No es el caso de España, que multiplica por ocho sus habitantes y está situada entre dos mares hoy políticamente calientes, no como los fríos Báltico y Mar del Norte, sino entre el Atlántico y un Mediterráneo lleno de cadáveres y peligros, que hace frontera entre la Unión Europea y un África convulsa. En ello debió pensar el presidente Obama cuando vino a España -más vale tarde que nunca- a finales de su mandato y en unos días conflictivos en su país. Quizá Obama tuviese, al iniciar su mandato, cierta tendencia a creer en el limbo de Fukuyama. Pero es, ante todo, el presidente de la potencia que hace posible que experiencias demoliberales, como la de Dinamarca, se desarrollen pacíficamente y sin riesgos. Obama sabe que la estrategia de su país está por encima del partidismo -“no depende de qué partido esté en el poder"- y que deberá reforzarse si se siguen produciendo dispersiones, como el Brexit, y sigue sin cortarse la sangría del fanatismo islámico que recuerda el perfil salvaje de algunos viejos conflictos que se apellidaron como “coloniales” cuando eran luchas entre la civilización y la barbarie.

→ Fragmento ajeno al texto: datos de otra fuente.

Gene lists read by software from the paper's tables and supplementary files (Rummagene). Names were converted to human gene symbols, whatever the organism studied; row order is not kept.

Genes (28): APIP SCML2 ZSCAN23 RUVBL1 EFCAB13 LDAH LIME1 CRLF3 LEKR1 MAPK12 SPIN2B MMP7 COL22A1 IZUMO1 ADAMTS9 SLC68A1 KLHL5 MDM4 XKR9 CAPG ZNF704 MYO9B ITIH4 FAM3A C3orf38 RAB29 CHRNB1 SARM1
Column: 41588_2024_2068_MOESM3_ESM.xlsx-Table_S4-Unnamed_2

Genes (76): CDK18 TPST1 HLA-B SLC6A15 ZNF467 TCF4 ELAPOR1 BACH2 HNF1B KLK3 MRTFA FOXP1 ZNF565 CDKAL1 NBEA FTO BCL11A SPRED1 PSORS1C1 TMPRSS2 PRDM11 AR GPC3 KLK1 TRIM39 TENT5A LMTK2 TNS3 WDR11 GPC6 A2M KLK2 BCAS3 TFAP4 NCOR2 FAM91A1 FGFR2 COL23A1 KLK5 DNAJC1 BNC2 BET1L RPS10-NUDT3 C14orf39 ATG16L1 MMP20 SLC25A21 OPHN1 HLA-DQA1 RARB HABP4 TP63 MPHOSPH6 TEX11 VPS13B CCDC34 BHLHE40 KLK4 ADGRL2 PDE7B E2F7 DGKG SIK2 TLR4 VAMP8 RGS22 CFTR SALL1 JAZF1 MSMB FBXO42 SH3RF1 ATXN1 ABCC4 CBFA2T2 ZNF280D
Column: 41588_2024_2068_MOESM3_ESM.xlsx-Table_S4-Unnamed_4

Genes (31): IZUMO1 MMP7 LIME1 MAPK12 SPIN2B TMPRSS2 TXN ITIH4 KLHL5 PPP1CB GDI2 ZNF704 RUVBL1 C3orf38 GGCX RAB29 ADAMTS9 TBX1 MDM4 NUDT11 LEKR1 SCML2 NMT1 FN3KRP MYO9B CHRNB1 WASHC3 LDAH SARM1 COL22A1 MBNL1
Column: 41588_2024_2068_MOESM3_ESM.xlsx-Table_S7-Unnamed_2

Paper: PMC11821537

Obama, acertadamente, y obligado por las circunstancias, centró su escueta visita a España en dos símbolos, el Palacio Real y la Base Aeronaval de Rota, claves permanentes del compromiso ineludible con la libertad de una España aliada a Estados Unidos. España, como pieza tradicional de compromiso entre Estados Unidos y Europa no es una inocente Dinamarca dormida en el “ser o no ser” de su legendario príncipe Hamlet. Aunque la visita se realizó en tiempo de gobierno “en funciones”, se sabe que aquí no habrá, ni puede haber cambio de función militar. Esto solo se lo debió creer ese joven personaje, con aspecto de un Hamlet shakespeariano llamado Pablo Iglesias que, en su olvidado encuentro saludo le llevó un libro sobre brigadistas internacionales. Como si en Estados Unidos no conociesen la ficha totalitaria de aquellos brigadistas internacionales organizados desde el Moscú entonces comunista. Detrás del Hamlet “podemita” flotaba la sombra del espectro ceniciento del general Rodríguez, derrotado en dos batallas electorales sucesivas, soplándole aquello de que los ejércitos europeos no debían ser mandados por generales americanos. En aquellos mismos días Iglesias alzó “por aclamación” -¡no podía ser de otra manera!- al famoso general jubilado como “invitado permanente” del Consejo Ciudadano, encargado de definir una política de defensa distinta a la actual de la OTAN. Quizá una política más parecida a la de los “brigadistas”, la de los viejos camaradas, como si no la conociesen en el Pentágono, archivada en una carpeta en la que, ahora podrán añadir la olvidada fotografía de la entrevista con el hombre de la coleta.

Gabriel Elorriaga F.

Ex diputado y ex senador

Gabriel Elorriaga F. fue diputado y senador español por el Partido Popular. Fue director del gabinete de Manuel Fraga cuando éste era ministro de Información y Turismo. También participó en la fundación del partido Reforma Democrática. También ha escrito varios libros, tales como 'Así habló Don Quijote', 'Sed de Dios', 'Diktapenuria', 'La vocación política', 'Fraga y el eje de la transición' o 'Canalejas o el liberalismo social'.